Terralaboris asbl

Aide sociale : droit aux arriérés ?

Commentaire de C. trav. Bruxelles, 11 octobre 2007, R.G. 44.783

Mis en ligne le vendredi 21 mars 2008


Cour du travail de Bruxelles, 11 octobre 2007, R.G. n° 44.783

Asbl Terra Laboris – Sophie Remouchamps

Dans un arrêt du 11 octobre 2007, la Cour du travail de Bruxelles a rappelé sa jurisprudence sur la question : l’aide sociale financière relative à une période passée ne peut être accordée que si elle empêche le bénéficiaire de mener aujourd’hui encore une vie conforme à la dignité humaine.

Les faits

Un demandeur d’asile, arrivé en Belgique en 1999 avec son épouse, voit sa demande rejetée par le Conseil d’état en novembre 2002. Il a à ce moment 5 enfants. Les deux époux introduisent une demande de régularisation de séjour, aussitôt, demande fondée sur l’article 9 alinéa 3 de la loi du 15 décembre 1980 sur l’accès au territoire, le séjour, l’établissement et l’éloignement des étrangers.

Le CPAS de leur résidence prend la famille en charge jusqu’à la fin de ce mois de novembre 2002.

Le père se rend, en décembre 2002, au CPAS de Molenbeek St Jean et sollicite une aide sociale, une aide pour le loyer ainsi que la prise en charge des repas scolaires.

Sont accordés l’aide médicale urgente ainsi que les repas scolaires, le reste étant refusé.

Position du tribunal du travail

Par jugement du 1er octobre 2003, le tribunal du travail condamne le CPAS au paiement d’une aide sociale équivalant au revenu d’intégration sociale au taux de famille monoparentale avec charge de famille.

Position des parties en appel

Le CPAS interjette appel du jugement du 1er octobre 2003, au motif essentiel que les étrangers en séjour illégal ne peuvent prétendre qu’à l’aide médicale urgente. La demande de séjour n’ouvre en effet pas droit à l’aide sociale.

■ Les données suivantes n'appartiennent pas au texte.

# K63-linked polyubiquitin modification-dependent protein binding (GO:0070530)

Organism: Homo sapiens
Source: miEAA, GO Annotations indirect mature

microRNAs (489):
hsa-miR-887-3p, hsa-miR-587, hsa-miR-193a-3p, hsa-miR-4434, hsa-miR-5194, hsa-miR-185-5p, hsa-miR-106a-5p, hsa-miR-7161-3p, hsa-miR-6826-3p, hsa-miR-196a-5p, hsa-miR-15b-5p, hsa-miR-34a-5p, hsa-miR-4435, hsa-miR-6851-5p, hsa-miR-548ao-5p, hsa-miR-488-5p, hsa-miR-299-3p, hsa-miR-3689d, hsa-miR-3926, hsa-miR-548aj-3p, hsa-miR-548j-3p, hsa-miR-4252, hsa-miR-5585-5p, hsa-miR-6865-3p, hsa-miR-4784,
hsa-miR-8080, hsa-miR-4296, hsa-miR-4470, hsa-miR-1268b, hsa-miR-4667-3p, hsa-miR-5698, hsa-miR-6512-3p, hsa-miR-7703, hsa-miR-4712-3p, hsa-miR-93-5p, hsa-miR-1255b-5p, hsa-miR-655-5p, hsa-miR-6073, hsa-miR-711, hsa-miR-6738-5p, hsa-miR-6838-5p, hsa-miR-877-5p, hsa-miR-153-5p, hsa-miR-3619-5p, hsa-miR-1257, hsa-miR-7153-5p, hsa-miR-4537, hsa-miR-7160-5p, hsa-miR-670-3p, hsa-miR-421,
hsa-miR-513a-3p, hsa-miR-770-5p, hsa-miR-296-5p, hsa-miR-4510, hsa-miR-5087, hsa-miR-6500-5p, hsa-miR-7977, hsa-miR-6811-3p, hsa-miR-25-3p, hsa-miR-619-5p, hsa-miR-519d-3p, hsa-miR-4755-3p, hsa-miR-2276-5p, hsa-miR-146a-5p, hsa-miR-6134, hsa-miR-375-3p, hsa-miR-5682, hsa-miR-4478, hsa-miR-362-3p, hsa-miR-339-5p, hsa-miR-548aj-5p, hsa-miR-4279, hsa-miR-17-5p, hsa-miR-4475, hsa-miR-6849-3p,
hsa-miR-548aq-3p, hsa-miR-1268a, hsa-miR-6873-5p, hsa-miR-485-5p, hsa-miR-4284, hsa-miR-4320, hsa-miR-1238-3p, hsa-miR-1278, hsa-miR-520g-5p, hsa-miR-1468-3p, hsa-miR-4524b-3p, hsa-miR-486-5p, hsa-miR-92b-3p, hsa-miR-6773-3p, hsa-miR-3616-5p, hsa-miR-7854-3p, hsa-miR-124-3p, hsa-miR-6832-5p, hsa-miR-222-5p, hsa-miR-4783-5p, hsa-miR-17-3p, hsa-miR-4306, hsa-miR-6795-3p, hsa-miR-892b, hsa-miR-3910,
hsa-miR-6083, hsa-miR-6746-5p, hsa-miR-1255b-2-3p, hsa-miR-1197, hsa-miR-4282, hsa-miR-6855-5p, hsa-miR-130a-5p, hsa-miR-548c-3p, hsa-miR-6823-5p, hsa-miR-455-3p, hsa-miR-506-3p, hsa-miR-6731-5p, hsa-miR-3074-3p, hsa-miR-6510-5p, hsa-miR-4717-3p, hsa-miR-490-5p, hsa-miR-548a-3p, hsa-miR-1252-5p, hsa-miR-519b-5p, hsa-miR-132-3p, hsa-miR-381-3p, hsa-miR-548m, hsa-miR-27b-3p, hsa-miR-3187-5p, hsa-miR-1285-3p,
hsa-miR-513b-5p, hsa-miR-6760-5p, hsa-miR-30a-5p, hsa-miR-6764-5p, hsa-miR-4729, hsa-miR-186-5p, hsa-miR-642b-3p, hsa-miR-548aw, hsa-miR-1252-3p, hsa-miR-199a-3p, hsa-miR-143-5p, hsa-miR-373-5p, hsa-miR-5581-3p, hsa-miR-548ar-3p, hsa-miR-7-5p, hsa-let-7a-5p, hsa-miR-8056, hsa-miR-616-5p, hsa-miR-1228-3p, hsa-miR-6516-5p, hsa-miR-4670-3p, hsa-miR-23b-3p, hsa-miR-2054, hsa-miR-4663, hsa-miR-5011-5p,
hsa-miR-92a-3p, hsa-miR-4789-5p, hsa-miR-1248, hsa-miR-6722-3p, hsa-miR-6133, hsa-miR-6874-5p, hsa-miR-6770-5p, hsa-miR-1237-3p, hsa-miR-548ax, hsa-miR-548b-3p, hsa-miR-371b-5p, hsa-miR-583, hsa-miR-4633-3p, hsa-miR-548s, hsa-miR-133a-3p, hsa-miR-3128, hsa-miR-6504-3p, hsa-miR-6721-5p, hsa-miR-218-5p, hsa-miR-933, hsa-miR-3675-3p, hsa-miR-103a-3p, hsa-miR-367-3p, hsa-miR-1914-3p, hsa-miR-4430,
hsa-miR-3147, hsa-miR-192-5p, hsa-miR-4516, hsa-miR-30c-5p, hsa-miR-504-3p, hsa-miR-93-3p, hsa-miR-3130-5p, hsa-miR-532-3p, hsa-miR-1277-5p, hsa-miR-6856-5p, hsa-miR-424-5p, hsa-miR-6734-5p, hsa-miR-574-5p, hsa-miR-510-3p, hsa-miR-142-3p, hsa-miR-6837-3p, hsa-miR-6514-3p, hsa-miR-573, hsa-miR-3667-3p, hsa-miR-658, hsa-miR-586, hsa-miR-5189-5p, hsa-miR-215-5p, hsa-miR-484, hsa-miR-1915-3p,
hsa-miR-6847-3p, hsa-miR-8069, hsa-miR-19b-3p, hsa-miR-6851-3p, hsa-miR-4765, hsa-miR-548g-3p, hsa-miR-4722-5p, hsa-miR-3162-5p, hsa-miR-1307-3p, hsa-miR-548ae-3p, hsa-miR-575, hsa-miR-125b-2-3p, hsa-miR-4698, hsa-miR-7-1-3p, hsa-miR-548x-3p, hsa-miR-6859-3p, hsa-miR-6837-5p, hsa-miR-4643, hsa-miR-1827, hsa-miR-3150b-3p, hsa-miR-1295b-5p, hsa-miR-875-5p, hsa-miR-5582-3p, hsa-miR-361-5p, hsa-miR-363-3p,
hsa-miR-412-3p, hsa-miR-6734-3p, hsa-miR-6754-3p, hsa-miR-4662a-5p, hsa-miR-342-3p, hsa-miR-3202, hsa-miR-4303, hsa-miR-520c-5p, hsa-miR-20b-5p, hsa-miR-548am-3p, hsa-miR-1199-5p, hsa-let-7b-5p, hsa-miR-16-1-3p, hsa-miR-4644, hsa-miR-6758-5p, hsa-miR-3942-3p, hsa-miR-6129, hsa-miR-6771-3p, hsa-miR-5708, hsa-miR-6751-3p, hsa-miR-6853-5p, hsa-miR-1292-3p, hsa-miR-518a-5p, hsa-miR-3978, hsa-miR-199b-3p,
hsa-miR-197-3p, hsa-miR-5586-3p, hsa-miR-4793-3p, hsa-miR-23a-3p, hsa-miR-4649-3p, hsa-miR-615-3p, hsa-miR-522-5p, hsa-miR-605-3p, hsa-miR-548az-3p, hsa-miR-214-3p, hsa-miR-505-3p, hsa-miR-383-3p, hsa-miR-527, hsa-miR-5681b, hsa-miR-5700, hsa-miR-8077, hsa-miR-125b-5p, hsa-miR-4659b-3p, hsa-miR-193b-5p, hsa-miR-6499-3p, hsa-miR-5688, hsa-miR-6720-5p, hsa-miR-548f-3p, hsa-miR-214-5p, hsa-miR-377-5p,
hsa-miR-6878-5p, hsa-miR-1236-5p, hsa-miR-766-3p, hsa-miR-5591-3p, hsa-miR-3144-3p, hsa-miR-7846-3p, hsa-miR-6875-3p, hsa-miR-338-5p, hsa-miR-8075, hsa-miR-4733-5p, hsa-miR-107, hsa-miR-24-3p, hsa-miR-3190-5p, hsa-miR-1229-3p, hsa-miR-95-5p, hsa-miR-26b-5p, hsa-miR-6846-3p, hsa-miR-6744-5p, hsa-miR-136-3p, hsa-miR-2681-5p, hsa-let-7e-5p, hsa-miR-32-5p, hsa-miR-8059, hsa-miR-190a-3p, hsa-miR-10a-5p,
hsa-miR-4322, hsa-miR-495-3p, hsa-miR-7151-5p, hsa-miR-6887-3p, hsa-miR-6513-5p, hsa-miR-708-5p, hsa-miR-3679-3p, hsa-miR-3714, hsa-miR-19a-5p, hsa-miR-761, hsa-miR-6890-5p, hsa-miR-409-3p, hsa-miR-4311, hsa-miR-6860, hsa-miR-4789-3p, hsa-miR-1255a, hsa-miR-423-5p, hsa-miR-6783-5p, hsa-miR-4457, hsa-miR-5100, hsa-miR-29c-3p, hsa-miR-5692a, hsa-miR-6741-3p, hsa-miR-526a-5p, hsa-miR-122-5p,
hsa-let-7f-5p, hsa-miR-20a-5p, hsa-miR-3129-5p, hsa-miR-192-3p, hsa-miR-19a-3p, hsa-miR-6858-3p, hsa-miR-2278, hsa-miR-6872-3p, hsa-miR-548e-3p, hsa-miR-545-3p, hsa-miR-4524a-3p, hsa-miR-5580-5p, hsa-miR-4635, hsa-miR-1284, hsa-miR-6884-5p, hsa-miR-21-5p, hsa-miR-155-5p, hsa-miR-450b-3p, hsa-miR-518f-5p, hsa-miR-513c-3p, hsa-miR-491-3p, hsa-miR-4756-5p, hsa-miR-215-3p, hsa-miR-767-5p, hsa-miR-98-5p,
hsa-miR-603, hsa-miR-5587-5p, hsa-miR-188-5p, hsa-miR-3652, hsa-miR-6771-5p, hsa-miR-335-3p, hsa-miR-7152-5p, hsa-miR-6077, hsa-miR-6130, hsa-miR-106b-5p, hsa-miR-638, hsa-miR-7-2-3p, hsa-miR-4709-3p, hsa-miR-4533, hsa-miR-4777-5p, hsa-miR-500a-3p, hsa-miR-500b-3p, hsa-miR-4676-5p, hsa-miR-16-5p, hsa-miR-580-5p, hsa-miR-1909-3p, hsa-miR-146b-5p, hsa-miR-7850-5p, hsa-miR-9-5p, hsa-miR-548x-5p,
hsa-miR-651-3p, hsa-miR-329-3p, hsa-miR-15a-5p, hsa-miR-548e-5p, hsa-miR-6892-5p, hsa-miR-181a-5p, hsa-miR-6728-5p, hsa-miR-6759-3p, hsa-miR-128-3p, hsa-miR-4438, hsa-miR-3160-3p, hsa-miR-5582-5p, hsa-miR-612, hsa-miR-4265, hsa-miR-4471, hsa-miR-4781-3p, hsa-miR-939-3p, hsa-miR-31-5p, hsa-miR-296-3p, hsa-miR-5093, hsa-miR-665, hsa-miR-3929, hsa-miR-4678, hsa-miR-6079, hsa-miR-1292-5p,
hsa-miR-548ah-3p, hsa-miR-4659a-3p, hsa-miR-23c, hsa-miR-494-3p, hsa-miR-1276, hsa-miR-450a-1-3p, hsa-miR-6879-3p, hsa-miR-512-5p, hsa-miR-519a-5p, hsa-miR-497-5p, hsa-miR-1253, hsa-miR-661, hsa-miR-3649, hsa-miR-4261, hsa-miR-3135b, hsa-miR-6127, hsa-miR-4799-5p, hsa-miR-29b-3p, hsa-miR-769-3p, hsa-miR-4482-5p, hsa-miR-4801, hsa-miR-154-5p, hsa-miR-6867-5p, hsa-miR-6871-3p, hsa-miR-324-5p,
hsa-miR-140-5p, hsa-miR-500a-5p, hsa-miR-548f-5p, hsa-miR-8485, hsa-miR-4648, hsa-miR-3170, hsa-miR-610, hsa-miR-548g-5p, hsa-miR-18a-5p, hsa-miR-3925-5p, hsa-miR-6880-5p, hsa-miR-425-5p, hsa-miR-125a-5p, hsa-miR-519c-5p, hsa-miR-195-5p, hsa-miR-7151-3p, hsa-miR-548o-3p, hsa-miR-646, hsa-miR-4638-5p, hsa-miR-936, hsa-miR-1321, hsa-miR-3148, hsa-let-7c-5p, hsa-miR-6507-5p, hsa-miR-3185,
hsa-miR-335-5p, hsa-miR-133b, hsa-miR-4668-5p, hsa-miR-1323, hsa-miR-193b-3p, hsa-miR-508-5p, hsa-miR-518e-5p, hsa-miR-6500-3p, hsa-miR-5703, hsa-miR-374a-5p, hsa-miR-1912-3p, hsa-miR-3688-3p, hsa-miR-8063, hsa-miR-6086, hsa-miR-3184-5p, hsa-miR-4684-5p, hsa-miR-642a-3p, hsa-miR-518d-5p, hsa-miR-5089-5p, hsa-miR-3941, hsa-miR-141-5p, hsa-miR-410-3p, hsa-miR-10b-5p, hsa-miR-892a, hsa-miR-4731-3p,
hsa-miR-4802-3p, hsa-miR-4739, hsa-miR-29a-3p, hsa-miR-3606-3p, hsa-miR-6868-3p, hsa-miR-8085, hsa-miR-523-5p, hsa-miR-7162-3p, hsa-miR-411-5p, hsa-miR-3658, hsa-miR-4708-5p, hsa-miR-4425, hsa-miR-4685-5p, hsa-miR-5580-3p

Le service social du CPAS ayant, toutefois, exécuté le jugement en payant 3.750 € au propriétaire, aucun autre paiement n’a été fait en exécution du jugement, aucune aide financière n’étant ainsi allouée jusqu’au moment où le père obtient le CIRE provisoire et peut obtenir une aide du CPAS.

Le demandeur d’aide, tout en ne contestant pas l’illégalité de son séjour, fait valoir qu’aucune mesure d’éloignement n’a été prise, même si un ordre de quitter le territoire a été notifié en septembre 2000. Quant aux arriérés d’aide sociale, il n’est en possession d’aucun document de nature à justifier l’octroi de ceux-ci, pouvant établir des dettes de l’époque empêchant la famille de mener une vie conforme à la dignité humaine.

Position de la Cour

La Cour doit statuer en 2007, sur la période de décembre 2002 à janvier 2004 (une demande ayant été introduite à ce moment et ayant été rejetée par le tribunal, sans qu’appel n’ait été interjeté).

La Cour du travail va s’appuyer, pour résoudre la question posée, sur l’arrêt de la Cour constitutionnelle du 17 septembre 2003 (arrêt n° 112/2003), qui relève (B.5) qu’il n’existe pas de normes légales déterminant dans quelle mesure et sous quelle forme l’aide doit être accordée. C’est par conséquent au CPAS, dans les limites de sa mission légale, d’octroyer une aide visant à remédier aux effets encore actuels d’une existence non-conforme à la dignité humaine passée, dans la mesure où ils empêchent l’intéressé de mener désormais une vie répondant aux conditions de celle-ci.

Dans la mesure où le demandeur n’établit en aucune manière qu’il y aurait empêchement « hic et nunc » de mener une vie conforme à la dignité humaine suite à la décision du CPAS du 13 janvier 2003, il ne satisfait pas aux conditions légales permettant l’octroi de cette aide.

Intérêt de la décision

La décision rappelle d’une part le principe dégagé par la Cour constitutionnelle en ce qui concerne les conditions d’octroi des arriérés d’aide, puisque ceux-ci doivent permettre de remédier aux effets encore actuels d’une situation passée et d’autre part très utilement qu’il s’impose au demandeur d’établir ces effets.

Soulignons, à propos de cette problématique, que, dans un arrêt du 17 décembre 2007 (S.07.0017.F), la Cour de cassation a cassé un arrêt de la cour du travail de Liège, qui avait considéré que l’aide sociale ne peut ’par nature’ être accordée pour les arriérés. Pour la Cour suprême, aucune disposition légale ne prévoit que l’aide sociale ne peut être accordée rétroactivement à la personne qui y a droit pour la période qui s’est écoulée entre sa demande et la décision judiciaire faisant droit à celle-ci.